HOW TO COMPLETE THIS TASK - Transcribe the records below exactly, from their first line through the line containing "Temperature optimum: 30". Omit every line after it.
--------
Pathway figure: Maize Flavonoid Biosynthesis, Regulation, and Human Health Relevance: A Review
Paper: Maize Flavonoid Biosynthesis, Regulation, and Human Health Relevance: A Review. Héctor A. Peniche-Pavía, et al. Molecules. 2022 Aug;27(16):5166. PMC9413827, F3

Caption: Biosynthetic genes for maize anthocyanin pathway. After the formation of the dihydroflavonol, five enzymatic steps catalyze its biotransformation into acylated maize anthocyanins. Those genes are the following: dihydroflavonol 4-reductase (ZmDFR, a1, EC 1.1.1.219), anthocyanidin synthase (ZmANS, a2, EC 1.14.20.4), anthocyanidin 3-O-glucosyltransferase (ZmAGT, bz1, EC 2.4.1.115), malonyl-CoA: anthocyanin 3-O-glucoside-6′′-O-malonyltransferase (Zm3MAT, aat1, EC 2.3.1.171), and flavonoid 3′,5′-O-methyltransferase (ZmAOMT, EC 2.1.1.267). The glutathione S-transferase (ZmGST, bz2, EC 2.5.1.18) and multidrug resistance protein (ZmABCC3 and ZmABCC4, MRP3 and MRP 4, EC 7.6.2.2) are required to deliver them inside the vacuole. References: [,].
Function: physiological function (macrophage elastase, or MMP-12, is mainly produced by alveolar macrophages and is believed to play a major role in the development of chronic obstructive pulmonary disease (COPD). MMP-12 is predominantly produced by activated macrophages at sites of inflammation. MMP-12 seems to also have a function in regulating antiviral immunity. The protease may enter the nucleus of a virus-infected cell where it serves as a transcription factor driving the transcription of the IkappaBalpha gene. This results in the secretion of the antiviral molecule interferon-alpha. The second, distinct role of MMP-12 in antiviral immunity is to proteolytically clear interferon-alpha from the blood, so allowing the virus-induced inflammation to be resolved) [Mus musculus, Homo sapiens]
Localisation: extracellular (the enzyme is secreted) [Mus musculus, Homo sapiens]
Source tissue: bronchial epithelial cell [Mus musculus, Homo sapiens]; commercial preparation [Homo sapiens]; macrophage (alveolar) [Mus musculus, Homo sapiens]
pH optimum: 7.5 (assay at) [Homo sapiens]
Temperature optimum: 30 °C (assay at) [Homo sapiens]
Cloning: recombinant expression of C-terminally His-tagged catalytic domain of MMP-12 in Escherichia coli strain BL21(DE3) [Mus musculus, Homo sapiens]
Purification: recombinant C-terminally His-tagged catalytic domain of MMP-12 from Escherichia coli strain BL21(DE3) by nickel affinity chromatography and desalting gel filtration [Mus musculus, Homo sapiens]
Names used: MMP-12 [Mus musculus, Homo sapiens]

Wagner, C.J.; Schultz, C.; Mall, M.A. Neutrophil elastase and matrix metalloproteinase 12 in cystic fibrosis lung disease (2016), Mol. Cell. Pediatr., 3, 25 .
Organisms: Mus musculus
Protein: Mmp12 (P34960)
Function: metabolism (neutrophil elastase (NE) and matrix metalloproteinase 12 (MMP12) activity is increased at the surface of bronchoalveolar neutrophils and macrophages and is associated with structural lung damage in betaENaC-Tg mice); physiological function (macrophage elastase (matrix metalloproteinase 12, MMP12) is an additional protease contributing to early lung damage in betaENaC-overexpressing (betaENaC-Tg) mice, suffering cystic fibrosis (CF)-like lung disease, besides neutrophil elastatse (EC 3.4.21.37). MMP12 contributes to structural lung damage in mice with CF-like lung disease)
Localisation: extracellular (the enzyme is secreted)
Source tissue: macrophage
Variants: gene ration of enzyme-deficient mutant betaENaC-overexpressing mice, betaENaC-Tg/MMP12-/- mice
Application: medicine (the enzyme is a potential target in treatment of cystic fibrosis)
Names used: macrophage metalloelastase; matrix metalloproteinase 12; MMP12

Kaspiris, A.; Khaldi, L.; Chronopoulos, E.; Vasiliadis, E.; Grivas, T.B.; Kouvaras, I.; Dagkas, S.; Papadimitriou, E. Macrophage-specific metalloelastase (MMP-12) immunoexpression in the osteochondral unit in osteoarthritis correlates with BMI and disease severity (2015), Pathophysiology, 22, 143-151 .
Organisms: Homo sapiens
Expression: up-regulated (metalloproteinase 12 (MMP-12) is induced in chondrocytes during fetal development and malignant transformation)
Localisation: extracellular (the enzyme is secreted)
Source tissue: bone (subchondral); bone lining cell; cartilage; chondrocyte (metalloproteinase 12 (MMP-12) is induced in chondrocytes during fetal development and malignant transformation); macrophage; enzyme expression analysis in bones and cartilage of healthy subjects and patients with osteoarthritis (OA), overview. During disease progression, MMP-12 is expressed at the sides of the cartilage and bone erosion and in the bone cysts. Furthermore, it is traced in the osteocytes of the subchondral bone. Osteoblast-like cells and bone lining cells express MMP-12 during the stage of severe OA. MMP-12 expression is positively correlated with the age and the BMI of OA patients; osteoblast; osteoclast; osteocyte
Names used: macrophage-specific metalloelastase; MMP-12
ZD 9331
Homo sapiens, Comparative Toxicogenomics Database, MeSH C094299

ZD 9331 results in increased expression of mRNA:
- CCNE1, CDC45, CDC6, CDK1, CDK2, CDKN1A (PMID 15342418)

ZD 9331 results in decreased activity of protein:
- TYMS (PMID 15342418)

Interactions in context:
- CDKN1A protein results in increased susceptibility to ZD 9331 (PMID 15342418)
- Roscovitine promotes the reaction [CDKN1A protein results in increased susceptibility to ZD 9331] (PMID 15342418)
- IFNG protein results in increased susceptibility to ZD 9331 (PMID 15342418)
MNXR199197: reaction in the MetaNetX namespace

Reaction: UDP (MNXM1102128) + 3-O-{alpha-L-Rha-(1->3)-[beta-D-Gal-(1->2)]-beta-D-GlcA}-quillate (MNXM1413228) + H(+) (MNXM1) = UDP-beta-L-rhamnose (MNXM1104675) + 3-O-[beta-D-galactosyl-(1->2)-beta-D-glucuronosyl]-quillate (MNXM1413212)
Mass and charge balanced.
EC numbers: 2.4.1.-

The same reaction in each source database:
- KEGG R13154: Quillaic acid 3-O-beta-D-galactosyl-1,2-beta-D-glucuronide + UDP-L-rhamnose <=> Quillaic acid 3-O-alpha-L-rhamnosyl-1,3-(beta-D-galactosyl-1,2)-beta-D-glucuronide + UDP
MetaCyc pathway: 4,5-dichlorocatechol degradation

11 reactions in ModelSEED biochemistry, ordered through shared intermediates.

1. rxn25910 | RXN-9884.c | O2 + 3,4-dichlorocatechol => 2 H+ + 2,3-dichloro-cis,cis-muconate
2. rxn25912 | RXN-9886.c | 2,3-dichloro-cis,cis-muconate <=> Cl- + 5-chloro-4-carboxymethylene-but-2-en-4-olide
3. rxn25913 | RXN-9887.c | H2O + 5-chloro-4-carboxymethylene-but-2-en-4-olide => H+ + 5-chloromaleylacetate
4. rxn25911 | RXN-9885.c | NADH + 5-chloromaleylacetate <=> NAD + Cl- + Maleylacetate
5. rxn02141 | 3-oxoadipate:NAD+ oxidoreductase | NADH + H+ + Maleylacetate => NAD + 3-Oxoadipate | EC 1.3.1.32; dG'0 -15.5 +/- 0.4 kcal/mol (eQuilibrator)
6. rxn20159 | maleylacetate reductase | 3-Oxoadipate + NAD-P-OR-NOP <=> H+ + Maleylacetate + NADH-P-OR-NOP | EC 1.3.1.32
7. rxn02142 | 3-oxoadipate:NADP+ oxidoreductase | NADPH + H+ + Maleylacetate => NADP + 3-Oxoadipate | EC 1.3.1.32; dG'0 -15.5 +/- 0.4 kcal/mol (eQuilibrator)
8. rxn41454 | unnamed reaction | 2-chloro-2-(2-chloro-5-oxofuran-2-yl)acetate => H+ + 2,3-dichloro-cis,cis-muconate
9. rxn43289 | unnamed reaction | NAD-P-OR-NOP + 5-chloro-3-oxoadipate <=> H+ + 5-chloromaleylacetate + NADH-P-OR-NOP
10. rxn44247 | unnamed reaction | 5-chloro-3-oxoadipate <=> H+ + Cl- + Maleylacetate
11. rxn48533 | unnamed reaction | 2-chloro-2-(2-chloro-5-oxofuran-2-yl)acetate <=> H+ + Cl- + 5-chloro-4-carboxymethylene-but-2-en-4-olide

Classes: Chlorocatechol Degradation; Chloroaromatic Compound Degradation; Chlorinated Compound Degradation; Aromatic Compound Degradation; Degradation/Utilization/Assimilation
S-disulfanyl-L-cysteine oxidoreductase
Rhea reaction RHEA:16993

Enzyme classification: EC 1.8.2.6, S-disulfanyl-L-cysteine oxidoreductase
Equation: S-disulfanyl-L-cysteinyl-[SoxY protein] + 6 Fe(III)-[cytochrome c] + 3 H2O = S-sulfosulfanyl-L-cysteinyl-[SoxY protein] + 6 Fe(II)-[cytochrome c] + 7 H(+)
Left side:
- S-disulfanyl-L-cysteinyl-[SoxY protein]: GENERIC:14327; reactive part an S-disulfanyl-L-cysteine residue (CHEBI:139319)
- 6 x Fe(III)-[cytochrome c]: GENERIC:14399; reactive part Fe(3+) (CHEBI:29034)
- 3 x H2O [water]: CHEBI:15377; formula H2O, charge 0; SMILES O
Right side:
- S-sulfosulfanyl-L-cysteinyl-[SoxY protein]: GENERIC:14328; reactive part an S-sulfosulfanyl-L-cysteine residue (CHEBI:139321)
- 6 x Fe(II)-[cytochrome c]: GENERIC:10350; reactive part Fe(2+) (CHEBI:29033)
- 7 x H(+) [hydron]: CHEBI:15378; formula H, charge 1; SMILES [H+]
Reaction SMILES (left to right): *N[C@@H](CSSS)C(*)=O.[Fe+3].[Fe+3].[Fe+3].[Fe+3].[Fe+3].[Fe+3].[H]O[H].[H]O[H].[H]O[H]>>*N[C@@H](CSSS(=O)(=O)[O-])C(*)=O.[Fe+2].[Fe+2].[Fe+2].[Fe+2].[Fe+2].[Fe+2].[H+].[H+].[H+].[H+].[H+].[H+].[H+]
Status: approved, chemically balanced.
Cross-references: MetaCyc RXN-18798; KEGG R11971

Literature: PMID:15865447, PMID:28257465, PMID:11425697
## Genes
AKT3 (10000): AKT serine/threonine kinase 3 [K04456; EC 2.7.11.1]
NR1H3 (10062): nuclear receptor subfamily 1 group H member 3 [K08536]
CREB3 (10488): cAMP responsive element binding protein 3 [K09048]
OGA (10724): O-GlcNAcase [K15719; EC 3.2.1.169, 2.3.1.48]
PPARGC1A (10891): PPARG coactivator 1 alpha [K07202]
SLC27A5 (10998): solute carrier family 27 member 5 [K08748; EC 6.2.1.7]
SLC27A4 (10999): solute carrier family 27 member 4 [K08745; EC 6.2.1.-]
SLC27A3 (11000): solute carrier family 27 member 3 [K08772; EC 6.2.1.-]
SLC27A2 (11001): solute carrier family 27 member 2 [K08746; EC 6.2.1.-, 6.2.1.3]
P3R3URF-PIK3R3 (110117499): P3R3URF-PIK3R3 readthrough [K02649]
PPARGC1B (133522): PPARG coactivator 1 beta [K17962]
CPT1A (1374): carnitine palmitoyltransferase 1A [K08765; EC 2.3.1.21]
CPT1B (1375): carnitine palmitoyltransferase 1B [K08765, K19523; EC 2.3.1.21, 2.3.1.21]
CREB1 (1385): cAMP responsive element binding protein 1 [K05870]
CREB3L4 (148327): cAMP responsive element binding protein 3 like 4 [K09048]
AGT (183): angiotensinogen [K09821]
CRTC2 (200186): CREB regulated transcription coactivator 2 [K16333]
AKT1 (207): AKT serine/threonine kinase 1 [K04456; EC 2.7.11.1]
AKT2 (208): AKT serine/threonine kinase 2 [K04456; EC 2.7.11.1]
MLXIP (22877): MLX interacting protein [K09113]
FOXO1 (2308): forkhead box O1 [K07201]
MTOR (2475): mechanistic target of rapamycin kinase [K07203; EC 2.7.11.1]
G6PC1 (2538): glucose-6-phosphatase catalytic subunit 1 [K01084; EC 3.1.3.9]
GFPT1 (2673): glutamine--fructose-6-phosphate transaminase 1 [K00820; EC 2.6.1.16]
RPS6KA6 (27330): ribosomal protein S6 kinase A6 [K04373; EC 2.7.11.1]
SLC27A6 (28965): solute carrier family 27 member 6 [K08749]
GSK3B (2932): glycogen synthase kinase 3 beta [K03083; EC 2.7.11.26]
GYS1 (2997): glycogen synthase 1 [K00693; EC 2.4.1.11]
GYS2 (2998): glycogen synthase 2 [K00693; EC 2.4.1.11]
ACACB (32): acetyl-CoA carboxylase beta [K01946; EC 6.4.1.2, 6.3.4.14, 2.1.3.15]
IKBKB (3551): inhibitor of nuclear factor kappa B kinase subunit beta [K07209; EC 2.7.11.10]
IL6 (3569): interleukin 6 [K05405]
INS (3630): insulin [K04526]
INSR (3643): insulin receptor [K04527; EC 2.7.10.1]
IRS1 (3667): insulin receptor substrate 1 [K16172]
SLC27A1 (376497): solute carrier family 27 member 1 [K08745; EC 6.2.1.-]
NFKB1 (4790): nuclear factor kappa B subunit 1 [K02580]
NFKBIA (4792): NFKB inhibitor alpha [K04734]
NOS3 (4846): nitric oxide synthase 3 [K13242; EC 1.14.13.39]
PCK1 (5105): phosphoenolpyruvate carboxykinase 1 [K01596; EC 4.1.1.32]
PCK2 (5106): phosphoenolpyruvate carboxykinase 2, mitochondrial [K01596; EC 4.1.1.32]
MLXIPL (51085): MLX interacting protein like [K09113]
PRKAG2 (51422): protein kinase AMP-activated non-catalytic subunit gamma 2 [K07200]
PDPK1 (5170): 3-phosphoinositide dependent protein kinase 1 [K06276; EC 2.7.11.1]
PIK3CA (5290): phosphatidylinositol-4,5-bisphosphate 3-kinase catalytic subunit alpha [K00922; EC 2.7.1.153]
PIK3CB (5291): phosphatidylinositol-4,5-bisphosphate 3-kinase catalytic subunit beta [K00922; EC 2.7.1.153]
PIK3CD (5293): phosphatidylinositol-4,5-bisphosphate 3-kinase catalytic subunit delta [K00922; EC 2.7.1.153]
PIK3R1 (5295): phosphoinositide-3-kinase regulatory subunit 1 [K02649]
PIK3R2 (5296): phosphoinositide-3-kinase regulatory subunit 2 [K02649]
PRKAG3 (53632): protein kinase AMP-activated non-catalytic subunit gamma 3 [K07200]
PPARA (5465): peroxisome proliferator activated receptor alpha [K07294]
PPP1CA (5499): protein phosphatase 1 catalytic subunit alpha [K06269; EC 3.1.3.16]
PPP1CB (5500): protein phosphatase 1 catalytic subunit beta [K06269; EC 3.1.3.16]
PPP1CC (5501): protein phosphatase 1 catalytic subunit gamma [K06269; EC 3.1.3.16]
PPP1R3A (5506): protein phosphatase 1 regulatory subunit 3A [K07189]
PPP1R3C (5507): protein phosphatase 1 regulatory subunit 3C [K07189]
PPP1R3D (5509): protein phosphatase 1 regulatory subunit 3D [K07189]
PTPA (5524): protein phosphatase 2 phosphatase activator [K17605]
PRKAA1 (5562): protein kinase AMP-activated catalytic subunit alpha 1 [K07198; EC 2.7.11.31]
PRKAA2 (5563): protein kinase AMP-activated catalytic subunit alpha 2 [K07198; EC 2.7.11.31]
PRKAB1 (5564): protein kinase AMP-activated non-catalytic subunit beta 1 [K07199]
PRKAB2 (5565): protein kinase AMP-activated non-catalytic subunit beta 2 [K07199]
PRKAG1 (5571): protein kinase AMP-activated non-catalytic subunit gamma 1 [K07200]
PRKCB (5579): protein kinase C beta [K19662; EC 2.7.11.13]
PRKCD (5580): protein kinase C delta [K06068; EC 2.7.11.13]
PRKCE (5581): protein kinase C epsilon [K06068, K18050; EC 2.7.11.13, 2.7.11.13]
PRKCQ (5588): protein kinase C theta [K06068, K18052; EC 2.7.11.13, 2.7.11.13]
PRKCZ (5590): protein kinase C zeta [K18952; EC 2.7.11.13]
MAPK8 (5599): mitogen-activated protein kinase 8 [K04440; EC 2.7.11.24]
MAPK9 (5601): mitogen-activated protein kinase 9 [K04440; EC 2.7.11.24]
MAPK10 (5602): mitogen-activated protein kinase 10 [K04440; EC 2.7.11.24]
PTEN (5728): phosphatase and tensin homolog [K01110; EC 3.1.3.16, 3.1.3.48, 3.1.3.67]
PTPN1 (5770): protein tyrosine phosphatase non-receptor type 1 [K05696; EC 3.1.3.48]
TRIB3 (57761): tribbles pseudokinase 3 [K19518]
PTPN11 (5781): protein tyrosine phosphatase non-receptor type 11 [K07293; EC 3.1.3.48]
G6PC2 (57818): glucose-6-phosphatase catalytic subunit 2 [K01084; EC 3.1.3.9]
PTPRF (5792): protein tyrosine phosphatase receptor type F [K05695; EC 3.1.3.48]
PYGB (5834): glycogen phosphorylase B [K00688; EC 2.4.1.1]
PYGL (5836): glycogen phosphorylase L [K00688; EC 2.4.1.1]
PYGM (5837): glycogen phosphorylase, muscle associated [K00688; EC 2.4.1.1]
RELA (5970): RELA proto-oncogene, NF-kB subunit [K04735]
RPS6KA1 (6195): ribosomal protein S6 kinase A1 [K04373; EC 2.7.11.1]
RPS6KA2 (6196): ribosomal protein S6 kinase A2 [K04373; EC 2.7.11.1]
RPS6KA3 (6197): ribosomal protein S6 kinase A3 [K04373; EC 2.7.11.1]
RPS6KB1 (6198): ribosomal protein S6 kinase B1 [K04688; EC 2.7.11.1]
RPS6KB2 (6199): ribosomal protein S6 kinase B2 [K04688; EC 2.7.11.1]
CREB3L2 (64764): cAMP responsive element binding protein 3 like 2 [K09048]
SLC2A1 (6513): solute carrier family 2 member 1 [K07299]
SLC2A2 (6514): solute carrier family 2 member 2 [K07593]
SLC2A4 (6517): solute carrier family 2 member 4 [K07191]
SREBF1 (6720): sterol regulatory element binding transcription factor 1 [K07197]
STAT3 (6774): signal transducer and activator of transcription 3 [K04692]
MLX (6945): MAX dimerization protein MLX [K09113]
TNF (7124): tumor necrosis factor [K03156]
TNFRSF1A (7132): TNF receptor superfamily member 1A [K03158]
NR1H2 (7376): nuclear receptor subfamily 1 group H member 2 [K08535]
PPP1R3B (79660): protein phosphatase 1 regulatory subunit 3B [K07189]
CREB3L3 (84699): cAMP responsive element binding protein 3 like 3 [K09048]
OGT (8473): O-linked N-acetylglucosamine (GlcNAc) transferase [K09667; EC 2.4.1.255]
PIK3R3 (8503): phosphoinositide-3-kinase regulatory subunit 3 [K02649]
IRS2 (8660): insulin receptor substrate 2 [K07187]
SOCS3 (9021): suppressor of cytokine signaling 3 [K04696]
PPP1R3E (90673): protein phosphatase 1 regulatory subunit 3E [K07189]
CREB3L1 (90993): cAMP responsive element binding protein 3 like 1 [K09048]
G6PC3 (92579): glucose-6-phosphatase catalytic subunit 3 [K01084; EC 3.1.3.9]
CD36 (948): CD36 molecule (CD36 blood group) [K06259]
CREB5 (9586): cAMP responsive element binding protein 5 [K09047]
TBC1D4 (9882): TBC1 domain family member 4 [K17902]
GFPT2 (9945): glutamine--fructose-6-phosphate transaminase 2 [K00820; EC 2.6.1.16]

## Compounds on the map
Pyruvate; Acetyl-CoA; D-Glucose; UDP-N-acetyl-alpha-D-glucosamine; Malonyl-CoA; D-Fructose 6-phosphate; D-Glucose 6-phosphate; D-Fructose; Fatty acid; Diacylglycerol; N-Acylsphingosine; D-Glucosamine 6-phosphate; Starch; Triacylglycerol; Nitric oxide; O-Acetylcarnitine; Long-chain acyl-CoA; Phosphatidylinositol-3,4,5-trisphosphate; alpha-D-Glucosamine 1-phosphate; (Gal)3 (GlcNAc)4 (Man)3

## Network elements
INS-AKT signaling pathway (N01708): INS -> INSR -> IRS -> PI3K

## Drugs
Ertiprotafib (USAN/INN); Sodelglitazar (USAN); Insulin glargine and lixisenatide; Insulin degludec and liraglutide

## Related pathways
Glycolysis / Gluconeogenesis; Fatty acid biosynthesis; Other types of O-glycan biosynthesis; Amino sugar and nucleotide sugar metabolism; mTOR signaling pathway; PI3K-Akt signaling pathway; TNF signaling pathway; Insulin signaling pathway

## References
Martins AR et al. Mechanisms underlying skeletal muscle insulin resistance induced by fatty acids: importance of the mitochondrial function. Lipids Health Dis 11:30 (2012) doi:10.1186/1476-511X-11-30
Bouzakri K et al. Reduced activation of phosphatidylinositol-3 kinase and increased serine 636 phosphorylation of insulin receptor substrate-1 in primary culture of skeletal muscle cells from patients with type 2 diabetes. Diabetes 52:1319-25 (2003) doi:10.2337/diabetes.52.6.1319
Choi K and Kim YB. Molecular mechanism of insulin resistance in obesity and type 2 diabetes. Korean J Intern Med 25:119-29 (2010) doi:10.3904/kjim.2010.25.2.119
Ahmad F and Goldstein BJ. Increased abundance of specific skeletal muscle protein-tyrosine phosphatases in a genetic model of insulin-resistant obesity and diabetes mellitus. Metabolism 44:1175-84 (1995) PMID:7666792
George S et al. A family with severe insulin resistance and diabetes due to a mutation in AKT2. Science 304:1325-8 (2004) doi:10.1126/science.1096706
Snel M et al. Ectopic fat and insulin resistance: pathophysiology and effect of diet and lifestyle interventions. Int J Endocrinol 2012:983814 (2012) doi:10.1155/2012/983814
Morino K et al. Molecular mechanisms of insulin resistance in humans and their potential links with mitochondrial dysfunction. Diabetes 55 Suppl 2:S9-S15 (2006) doi:10.2337/db06-S002
Plomgaard P et al. Tumor necrosis factor-alpha induces skeletal muscle insulin resistance in healthy human subjects via inhibition of Akt substrate 160 phosphorylation. Diabetes 54:2939-45 (2005) doi:10.2337/diabetes.54.10.2939
Kim JA et al. Role of mitochondrial dysfunction in insulin resistance. Circ Res 102:401-14 (2008) doi:10.1161/CIRCRESAHA.107.165472
Steinberg GR et al. Tumor necrosis factor alpha-induced skeletal muscle insulin resistance involves suppression of AMP-kinase signaling. Cell Metab 4:465-74 (2006) doi:10.1016/j.cmet.2006.11.005
Ruderman NB et al. Malonyl-CoA, fuel sensing, and insulin resistance. Am J Physiol 276:E1-E18 (1999) PMID:9886945
Saha AK et al. Lipid abnormalities in tissues of the KKAy mouse: effects of pioglitazone on malonyl-CoA and diacylglycerol. Am J Physiol 267:E95-101 (1994) PMID:8048519
Blachnio-Zabielska AU et al. Sphingolipid content of human adipose tissue: relationship to adiponectin and insulin resistance. Obesity (Silver Spring) 20:2341-7 (2012) doi:10.1038/oby.2012.126
Larter CZ and Farrell GC. Insulin resistance, adiponectin, cytokines in NASH: Which is the best target to treat? J Hepatol 44:253-61 (2006) doi:10.1016/j.jhep.2005.11.030
Koo SH et al. PGC-1 promotes insulin resistance in liver through PPAR-alpha-dependent induction of TRB-3. Nat Med 10:530-4 (2004) doi:10.1038/nm1044
Slawson C et al. O-GlcNAc signaling: a metabolic link between diabetes and cancer? Trends Biochem Sci 35:547-55 (2010) doi:10.1016/j.tibs.2010.04.005
Ruan HB et al. Cracking the O-GlcNAc code in metabolism. Trends Endocrinol Metab 24:301-9 (2013) doi:10.1016/j.tem.2013.02.002
Muoio DM and Newgard CB. Obesity-related derangements in metabolic regulation. Annu Rev Biochem 75:367-401 (2006) doi:10.1146/annurev.biochem.75.103004.142512
Itani SI et al. Involvement of protein kinase C in human skeletal muscle insulin resistance and obesity. Diabetes 49:1353-8 (2000) doi:10.2337/diabetes.49.8.1353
--------
RESULT OF THE EXERCISE -
Pathway figure: Maize Flavonoid Biosynthesis, Regulation, and Human Health Relevance: A Review
Paper: Maize Flavonoid Biosynthesis, Regulation, and Human Health Relevance: A Review. Héctor A. Peniche-Pavía, et al. Molecules. 2022 Aug;27(16):5166. PMC9413827, F3

Caption: Biosynthetic genes for maize anthocyanin pathway. After the formation of the dihydroflavonol, five enzymatic steps catalyze its biotransformation into acylated maize anthocyanins. Those genes are the following: dihydroflavonol 4-reductase (ZmDFR, a1, EC 1.1.1.219), anthocyanidin synthase (ZmANS, a2, EC 1.14.20.4), anthocyanidin 3-O-glucosyltransferase (ZmAGT, bz1, EC 2.4.1.115), malonyl-CoA: anthocyanin 3-O-glucoside-6′′-O-malonyltransferase (Zm3MAT, aat1, EC 2.3.1.171), and flavonoid 3′,5′-O-methyltransferase (ZmAOMT, EC 2.1.1.267). The glutathione S-transferase (ZmGST, bz2, EC 2.5.1.18) and multidrug resistance protein (ZmABCC3 and ZmABCC4, MRP3 and MRP 4, EC 7.6.2.2) are required to deliver them inside the vacuole. References: [,].
Function: physiological function (macrophage elastase, or MMP-12, is mainly produced by alveolar macrophages and is believed to play a major role in the development of chronic obstructive pulmonary disease (COPD). MMP-12 is predominantly produced by activated macrophages at sites of inflammation. MMP-12 seems to also have a function in regulating antiviral immunity. The protease may enter the nucleus of a virus-infected cell where it serves as a transcription factor driving the transcription of the IkappaBalpha gene. This results in the secretion of the antiviral molecule interferon-alpha. The second, distinct role of MMP-12 in antiviral immunity is to proteolytically clear interferon-alpha from the blood, so allowing the virus-induced inflammation to be resolved) [Mus musculus, Homo sapiens]
Localisation: extracellular (the enzyme is secreted) [Mus musculus, Homo sapiens]
Source tissue: bronchial epithelial cell [Mus musculus, Homo sapiens]; commercial preparation [Homo sapiens]; macrophage (alveolar) [Mus musculus, Homo sapiens]
pH optimum: 7.5 (assay at) [Homo sapiens]
Temperature optimum: 30 °C (assay at) [Homo sapiens]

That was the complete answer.